L’ambiance est bonne la nourriture gouteuse et copieuse.
Après une si longue et plaisante journée, c’est avec grand bonheur que nous retrouvons nos chambres des mille et une nuits.

Je me lève comme d’habitude de très bonne heure, et j’apprécie le lever de soleil sur la médina, vue du toit.
Bert et Annette reparte dans la journée pour Rabat, mais nous, nous avons décidé de rester une journée supplémentaire afin de bien visiter cette magnifique ville.

Nous partons pour une longue ballade dans Fès qui va durer 7 heures.

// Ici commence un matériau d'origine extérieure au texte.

Organism: Homo sapiens
Source: Enrichr library LINCS L1000 CRISPR KO Consensus Sigs
Set type: genes differentially expressed after knockdown, knockout, mutation or overexpression of the named gene
Resource: https://maayanlab.cloud/sigcom-lincs/#/Download

Up-regulated or higher (245):
A2M, ABCA8, ABCC3, ABHD3, ACAA2, ACSL5, ADGRL2, AGR2, AGT, AHCYL2, AKAP12, AKR1B10, AKR1C1, AKR1C2, AKR1C3, ALDH1A1, ALOX5, APOD, AQP1, AQP4, ARHGEF12, ARL5A, ARPP19, ASNS, ATP1A2,
BEX1, BTBD3, BTG3, C1QA, C1QB, CA4, CACNB2, CADPS2, CCK, CCND2, CD14, CD163, CD34, CD36, CD55, CD59, CEACAM1, CEACAM6, CHI3L1, CHI3L2, CHMP5, CHST2, CLCA1, CLTA, CNN3,
CNR1, COL5A2, COMT, COX7A1, CPD, CRYAB, CST3, CTSH, CXCL2, CXCL3, CXCL5, DHDDS, DHRS11, DHRS3, DKK1, DLC1, DNAJB6, DSP, DUSP5, EDNRB, EFNB2, EGR3, EIF1AY, ELOVL5, EMP1,
EPB41L3, FABP4, FABP7, FCGRT, FEZ2, FGF13, FILIP1L, FKBP1B, FMOD, FOXG1, G0S2, G6PD, GALNT12, GDF15, GJA1, GLRX, GNAS, GPC3, GPR37, GPX3, GRB10, GRIA2, GSTA4, GSTT1, HBEGF,
HDGFL3, HLA-DPB1, HNMT, HOPX, HPGD, HPGDS, HS2ST1, ID2, IER5, IFI44, IFI44L, IFI6, IFIT1, IGFBP5, IL1B, IL1R2, IL1RN, INHBB, IPCEF1, ISG15, ITGAM, ITGB2, ITM2A, KANK1, KCTD14,
KDM5D, LASP1, LHFPL2, LMO2, LMO3, LMO4, LTF, LYVE1, MALL, MAP3K8, MEOX2, MERTK, MEST, MET, MGP, MOB4, MRPS30, MS4A4A, MT1M, MT3, MX1, MYBPC1, NCKAP1, NME4, NOVA1,
NPTN, NPY, NPY1R, NR2E1, NRCAM, NRN1, OAS1, OBSL1, OLA1, OLFML3, OXTR, PARVB, PCLAF, PCNA, PDGFD, PDK4, PEG3, PGC, PHACTR2, PID1, PLBD1, PLCE1, PLOD2, POSTN, PPIC,
PSMG2, PTGS2, PTPRN2, QPCT, RAB11FIP1, RBP1, RNASE1, RNASE6, RNF103, RPS4Y1, RPS6KA3, S100A12, S100P, SAMSN1, SATB2, SCGB1A1, SCRG1, SELENOP, SFTPD, SH3GL3, SLBP, SLC12A7, SLC17A7, SLC1A3, SLC26A2,
SLC26A3, SLC2A10, SLC35G2, SLC6A14, SMAD7, SMARCA1, SMOX, SNAP25, SNX5, SOX9, SPARCL1, SPRY1, SPTBN1, SRC, STK38L, SV2B, SYBU, SYNM, TCIM, TENT5A, TGFB1, TGFBI, TIMP4, TM4SF1, TMEM100,
TMEM230, TNC, TNFAIP6, TNFRSF21, TPD52L1, TRIB2, TSPAN13, TSPAN6, TSPYL5, TUBG1, TXNDC9, TXNL1, TYMS, UCHL1, VGLL4, VSIG4, VSNL1, WIF1, YWHAH, ZMAT3

Down-regulated or lower (243):
TMT1A, MT1X, DEGS1, SLC22A1, HNRNPH3, TWNK, ID1, FBP1, NOAZFP, WDR26, MBNL1, DIPK1A, BCAM, DPYSL3, NVL, RAB29, RIPK4, PRPF4, PRKX, PHTF2, ALCAM, PLAU, TRIM14, IFI16, HOXC6,
TGIF2, DENND1A, TDP1, WDR3, USP9X, BIRC3, ASRGL1, WFDC1, IL2RG, HPD, ABCC5, SCUBE2, CLEC11A, DEFB1, SHLD2, SLPI, SLC6A8, DHODH, KRT14, ADA2, ESR1, BGN, JADE3, SPRR3, LITAF,
PSME1, AP3S1, NUP93, DIAPH2, FBLN5, PDE10A, BPHL, ACVR1B, SF3B3, CTNNAL1, S100A7, LTBP2, THBS2, AKR7A3, GAL, OXCT1, GATA2, HOXB6, KIF23, PLPPR3, SUPV3L1, FTO, PLAC8, LRRC15, SPAG5,
XPO7, FASN, GSTM3, VNN1, DDIT4, EPB41L4B, NAE1, CRYBG1, CHEK1, LTB, C9, ANGPTL2, GNPTAB, RAI14, FBXO21, ACD, ATP2A3, KIF18A, AZU1, KIF20A, BSPRY, SET, LUM, GALNT6, SELE,
ZHX2, CES2, DCN, ACAT1, L1CAM, CD9, MCM10, FIS1, PLEKHA5, SHCBP1, PIK3CD, KIF14, NAT1, SEPHS1, ZBTB18, PSMC3IP, SHMT1, CCNF, TSPAN1, CEP55, LOXL1, ADD3, CALML3, ALDH8A1, AEBP1,
PRELP, LTBP4, RRAS2, NBPF10, RAP1GAP2, DCXR, SPARC, HOXC10, CTNNB1, AFM, LCN2, WNT5A, ASCL1, CXCL12, PALLD, MYB, PRUNE2, DGKZ, PBX3, COLEC11, MAL, SNAI2, CSTA, CEBPA, HNRNPA1,
DMTF1, SRM, TENT5C, GBA3, ESRP2, ACAT2, SCN3A, CENPE, BUB3, TATDN2, MSLN, PHACTR4, ARHGAP29, BICC1, PI3, SCGB2A1, MNAT1, PTGER4, PBK, CSDE1, DERA, AKR7A2, BHLHE41, C7, SLC3A1,
WASHC4, PEBP1, POLR3B, CYP2A6, SRRM1, CEP135, STAR, JCHAIN, FOS, CTBP2, SFRP4, S100A8, DHTKD1, EHHADH, CDV3, KRT13, CSRP2, COG7, COL10A1, CHST15, EEF1A2, CIRBP, ALB, SORL1, PDGFRL,
CDKN1B, ACP5, S100A2, SCNN1A, COXFA4L2, TAPBP, DAZAP2, HNRNPL, DLGAP5, ADGRG6, FAM111A, NOL9, NUCKS1, ALDOB, GAS1, SLC31A2, HSP90B1, SVIL, TFAP2C, CLCA2, AIDA, SDC1, COL6A2, TFF1, IL7R,
DLL3, MTFR1, CASP10, PDZK1IP1, PRKACB, AFG2B, PTPN3, AQP3, SLC39A8, PLCL1, CRELD2, PDGFRA, HAL, NOLC1, ERLIN1, CRP, MZB1, ADGRA3

Gene set: STMN4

Ayant l’habitude des sollicitations des guides, nous arrivons à nous esquiver chaque fois, et c’est avec délice que nous arpentons les rues de la vraie médina. Comme nous le pensions, notre guide de la veille, ne nous avait rien montré d’intéressant.
Nous rentrons dans une boutique d’épices, le vendeur est très pro et je me laisse volontiers séduire par diverses senteurs que j’achète.

Nous croisons nos amis par hasard, Annette me montre les tatouages d’henné qu’elle s’est fait faire sur une main et à une cheville. Jolie mais pas pour moi !
Quelquefois des marocains nous interpellent. Un d’eux dit à Denis en parlant de moi : « tu as fait le bon choix mon ami ! » ou encore, toujours en parlant de moi et en plaisantant : « tu l’échange contre combien de chamelles ? »

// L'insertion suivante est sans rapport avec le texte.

C6
Homo sapiens, Harmonizome dataset LINCS L1000 CMAP CRISPR Knockout Consensus Signatures

complement component 6. This gene encodes a component of the complement cascade. The encoded protein is part of the membrane attack complex that can be incorporated into the cell membrane and cause cell lysis. Mutations in this gene are associated with complement component-6 deficiency. Transcript variants encoding the same protein have been described.[provided by RefSeq, Nov 2012] (NCBI Entrez Gene Database, 729)

Link: https://ncbi.nlm.nih.gov/gene/729
Set type: gene perturbation
Association: gene-gene associations by differential expression of gene A following perturbation of gene B
Measurement: gene expression by L1000 assay

Increased expression (248):
TXLNA, FKBP11, HERPUD1, KRT14, SSBP2, HMGCS1, PLK2, METRN, TCN1, PMP22, CD14, ASS1, GNAS, GOLGA8A, NRCAM, CA12, MAGEA3, MT1X, CRYAB, SCRG1, GRIA2, PAN2, SLPI, ALOX5, CXCL8,
KRT17, SCGB2A2, POU2AF1, AKAP8, CX3CR1, ZNF91, NEAT1, JMJD6, GOLGA8H, ASNS, VSIG4, LTF, RHOBTB3, CHI3L1, CD163, PLAAT3, C1QB, TPSAB1, IRF4, PLK1, JCHAIN, CHI3L2, COMT, TXNIP, KRT7,
SLC2A5, CAPN3, JUNB, GPRC5B, DHRS2, CHST11, KRT16, PNMA2, CSRP3, PI3, U2AF2, CA2, CXCL5, TNFRSF17, GFAP, LYPD3, ZNF83, KRT6A, SERPINB2, HBD, TNIK, TPD52L1, TIMM22, ARPP19, DNAJB2,
CNR1, MUC5B, PEG10, IL32, SLC1A3, KLF10, PLTP, TSKU, PDE4DIP, KRT6B, RELB, CDC20, POSTN, AGAP1, PGGHG, MAGEA12, PDZK1IP1, IQGAP2, ITGB4, FCGR2A, STAB1, ALDH1A1, FBXO11, MAF, HSPB1,
TENT5A, PKD1P1, MMP7, CXCL13, CD70, S100A8, CXCL1, SYNM, KLHL41, MBOAT7, PRKCA, PLBD1, MT1E, DNAJB9, RUNX3, TMEM45A, HCLS1, PLAGL1, FOXO1, AK1, C1QA, IRS2, F13A1, NAMPT, NPIPA1,
TMPRSS4, SPRR1B, TNNT1, FXYD5, RCAN1, GATM, SLC2A1, MEOX2, XYLT1, ZIC1, MYBPC1, FAM117A, TWIST1, PLEKHB1, TFPI2, CTSD, PMP2, DUSP14, MPPED2, USP3, CHPT1, RRAGD, FSCN1, MED1, AIM2,
PTER, HMOX1, ACSL1, MTCL1, EGR1, PHLPP1, RSRC2, MAZ, MYOT, CKAP4, CAPRIN2, GALNT1, PNISR, PITX3, RAB8A, VCAM1, VPS37B, AUH, S100A7, PPIC, DMPK, SLN, TYMS, BCL3, COCH,
DRC9, GALNT2, TTN, RALGDS, SPATA20, CPA3, CORO2B, CDK5RAP3, KLK6, SLC38A1, GRB14, IGFBP6, KRT10, PARP12, CKMT2, PLXND1, DDIT3, TLE4, MAN1C1, ACTA1, WASHC4, NCOA3, FNDC3B, SOX9, TRIM29,
PPP1R15A, IGLL1, HK2, UBE2S, FCGR2B, DDX17, MYO7A, RAP2B, SERPING1, ATP6V0E2, CPSF4, SOD2, EMP3, MID1IP1, STK32B, KLK10, PIEZO1, LHFPL2, S100B, HSPA2, KLF2, DUSP2, PILRB, RABAC1, LY6D,
HMG20B, MIA, C1R, CLCN4, MB, ACADVL, TGFB1I1, ITGAM, PRUNE2, MT2A, GSTK1, ZCCHC8, MXRA5, PGBD5, NCOR2, SYNE3, S100A9, SCAF4, PDLIM4, FAM30A, TNFRSF12A, CTSL, CLUH

Decreased expression (250):
SPRED2, NUDT9, CDH1, ARG2, ACAT2, FZD6, DPYSL3, C7, C4BPA, LOXL1, MPZL2, CEP15, CYP4B1, LGALS13, EPCAM, FABP1, AZIN1, TSPYL5, CACNA2D2, SDC2, SFTPA2, NKX2-1, IARS2, CPE, CPVL,
ASRGL1, TBC1D9, CEBPA, ESRP1, RRAGA, ALCAM, LAMP3, PBX3, MSMB, AHCY, GPC3, TMEM38B, TCF21, COMMD8, ALPL, APOA2, DHRS3, RGS5, CPB1, UGT2B28, LTB, PTGS2, CCL20, AGTR1, CDCA4,
DHCR7, ACP3, SFRP1, SFTPC, FILIP1L, PPP2R5C, ASF1A, FXYD6, ALDOC, SIVA1, ANXA3, SPTSSA, TSPAN8, CYP2B6, NINJ2, BANK1, AHSG, ASCL1, MRS2, COPS4, CEACAM5, PITPNC1, AREG, CETN2, SLC1A1,
RAPGEF5, ZBTB18, TDP2, RAB32, EXPH5, COL1A2, LSM5, CDC42EP3, BPHL, IL1R1, DHCR24, CXADR, GLB1L2, APLP2, SEPTIN10, PID1, ESRP2, TMSB15A, G3BP2, NFU1, PCLO, APOB, DAXX, HAT1, MSH2,
NPY1R, MAP7, SMARCA1, ANKS1B, PNMA1, GET1, STEAP1, PDIA6, LGALS3BP, IFNGR1, PTK2, COLEC11, RCN2, DUOX1, HYOU1, DCXR, ARMCX2, BEX1, CD93, AKR7A3, DMBT1, NCAPD3, MYO1B, SEC23A, HSBP1,
ERLIN2, CD200, CNOT8, MECOM, TNS1, RAD51AP1, CDS1, SRC, SPAG16, ADGRF5, SPART, CEMIP, UGP2, LRP4, PLA1A, LMO3, THYN1, PARM1, SPARC, LYZ, APOH, ACOT7, ST14, PCCA, PUDP,
RUVBL1, OIP5, DYRK3, ADD3, SH3YL1, CALCA, MRPL13, BSPRY, WFDC1, SPRY4, APOM, ATP10B, TXNDC9, CAST, SLCO3A1, LAMP5, RBMX, PPP1CB, CRYZ, SPARCL1, NEDD9, ENPP1, CES1, IFT57, H2AZ2,
RAB25, ATIC, TMEM14B, CTBP2, MTFR1, GPRC5C, CTNNAL1, APOA1, LANCL1, DCPH1, OLFM1, ESD, HMGB3, FZD5, PCSK1N, GSTO1, CEBPD, SERPINB6, RIPK4, ACVR1, LGALS1, XRCC5, CALD1, RBBP8, PEX3,
NGRN, C11orf58, CD1C, MAPKAPK3, CCT2, ELK3, CCNE2, SALL2, ARHGAP29, CEACAM6, HSD11B1, FGFR3, IL15, PCYOX1, ADI1, RPRD1A, MAD2L1, POU5F1B, CRLF1, AFP, NUDT21, PGAP1, H2AC25, OAT, PCBP1,
SORT1, INSIG1, ASH2L, P4HA1, SC5D, RAMP3, CD300A, ALB, SKIC8, GRAMD1C, FBXO28, LPXN, CD320, ESR1, CR2, ACP5, RPS6KA2, MTARC1, F2RL1, ACOX2, GCC2, KIF18A, GLO1, GPR183, ISG15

Petit resto le soir dans un resto indiqué par un guide, mais ne pouvons pas apprécier ce repas tellement nos estomacs sont surchargés.
Le lendemain nous nous arrêtons à Meknès sous une pluie battante, nous faisons à peine un petit tour dans le souk, nous sommes trempés, frigorifiés, nous prenons le premier train pour Rabat afin de retrouver le confort douillet du bateau.
Fès nous à comblée à travers ses multiples facettes. Nous nous sommes sentis comme des princes dans ce Riad enchanteur, nous voulons rester avec ces images.
Je retrouve avec bonheur Harmonie, j’ai hâte d’être dans notre lit, depuis hier j’ai mal au ventre, est-ce ce que nous avons mangé dans le souk le premier jour, les crudités, ou le dernier thé à la menthe que j’ai bu à Meknès.
Je suis patraque, ce dimanche je me réveille encore plus barbouillée et en milieu de matinée c’est la cata.
Des douleurs atroces me labourent le ventre, où ? Je n’arrive pas à localiser la douleur, elle va crescendo et irradie tout mon corps.
Je prends des médicaments, rien n’y fait, c’est de mal en pis. Je me tords de douleur, Denis ne sais quoi faire pour me venir en aide.
Il faut que cela cesse, Denis court à la marina demander de l’aide.
Très gentiment la responsable de la marina met un chauffeur à notre disposition pour me conduire à la clinique. Ils sont prévenus et m’auscultent aussitôt. Une intraveineuse pour commencer, puis une musculaire car la douleur persiste. Enfin au bout d’un temps qui pour moi paraît une éternité, je sens la bête s’éloigner !
Le médecin veut me garder en observation, je décline cette offre, j’ai trop envie de me retrouver sous ma couette au calme et dormir. Ce n’est qu’une gastro-entérite fulgurante, rien de méchant mais tellement douloureuse.
Courbatue de partout je m’enfonce dans un long sommeil réparateur.